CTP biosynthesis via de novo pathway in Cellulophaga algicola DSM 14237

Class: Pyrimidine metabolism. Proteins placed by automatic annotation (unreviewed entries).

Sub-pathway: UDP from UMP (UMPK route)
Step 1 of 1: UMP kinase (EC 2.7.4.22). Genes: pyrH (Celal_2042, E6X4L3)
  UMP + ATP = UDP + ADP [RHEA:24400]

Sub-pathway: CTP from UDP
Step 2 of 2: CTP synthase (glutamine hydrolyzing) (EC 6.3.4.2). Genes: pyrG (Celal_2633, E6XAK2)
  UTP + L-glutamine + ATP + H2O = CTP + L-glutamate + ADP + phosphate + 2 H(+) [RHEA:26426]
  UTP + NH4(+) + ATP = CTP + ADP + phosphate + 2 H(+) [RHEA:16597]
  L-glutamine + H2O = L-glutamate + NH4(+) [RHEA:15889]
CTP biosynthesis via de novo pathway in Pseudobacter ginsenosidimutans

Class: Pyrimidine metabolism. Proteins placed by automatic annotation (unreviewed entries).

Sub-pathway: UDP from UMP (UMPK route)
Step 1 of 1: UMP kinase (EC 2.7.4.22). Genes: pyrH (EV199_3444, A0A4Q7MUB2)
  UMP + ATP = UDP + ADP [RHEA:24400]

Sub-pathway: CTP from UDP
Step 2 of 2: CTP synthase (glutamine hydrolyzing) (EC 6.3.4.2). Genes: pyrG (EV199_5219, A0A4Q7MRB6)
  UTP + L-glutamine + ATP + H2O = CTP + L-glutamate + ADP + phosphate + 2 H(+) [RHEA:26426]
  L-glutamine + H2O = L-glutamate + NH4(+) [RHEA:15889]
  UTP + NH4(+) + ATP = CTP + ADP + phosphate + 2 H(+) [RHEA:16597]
--
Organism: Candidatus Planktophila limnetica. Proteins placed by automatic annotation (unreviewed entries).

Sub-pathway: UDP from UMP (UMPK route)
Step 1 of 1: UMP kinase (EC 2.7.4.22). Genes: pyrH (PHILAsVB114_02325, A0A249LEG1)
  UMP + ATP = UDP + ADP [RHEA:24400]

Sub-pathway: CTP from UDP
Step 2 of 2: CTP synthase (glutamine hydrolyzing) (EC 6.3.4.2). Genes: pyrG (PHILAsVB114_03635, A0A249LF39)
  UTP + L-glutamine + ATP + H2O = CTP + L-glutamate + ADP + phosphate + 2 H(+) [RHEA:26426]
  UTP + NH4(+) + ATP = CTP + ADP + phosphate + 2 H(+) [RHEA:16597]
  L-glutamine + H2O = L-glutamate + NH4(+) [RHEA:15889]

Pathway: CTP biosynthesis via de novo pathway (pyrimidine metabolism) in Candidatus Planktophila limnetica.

What you are asked to do: Could you reproduce exactly the lines of the entries above, from the one with "pyrH (PHILAsVB114_02325, A0A249LEG1)" through the one with "Pathway: CTP biosynthesis", and nothing else?

Answer to this problem:
Step 1 of 1: UMP kinase (EC 2.7.4.22). Genes: pyrH (PHILAsVB114_02325, A0A249LEG1)
  UMP + ATP = UDP + ADP [RHEA:24400]

Sub-pathway: CTP from UDP
Step 2 of 2: CTP synthase (glutamine hydrolyzing) (EC 6.3.4.2). Genes: pyrG (PHILAsVB114_03635, A0A249LF39)
  UTP + L-glutamine + ATP + H2O = CTP + L-glutamate + ADP + phosphate + 2 H(+) [RHEA:26426]
  UTP + NH4(+) + ATP = CTP + ADP + phosphate + 2 H(+) [RHEA:16597]
  L-glutamine + H2O = L-glutamate + NH4(+) [RHEA:15889]

Pathway: CTP biosynthesis via de novo pathway (pyrimidine metabolism) in Candidatus Planktophila limnetica.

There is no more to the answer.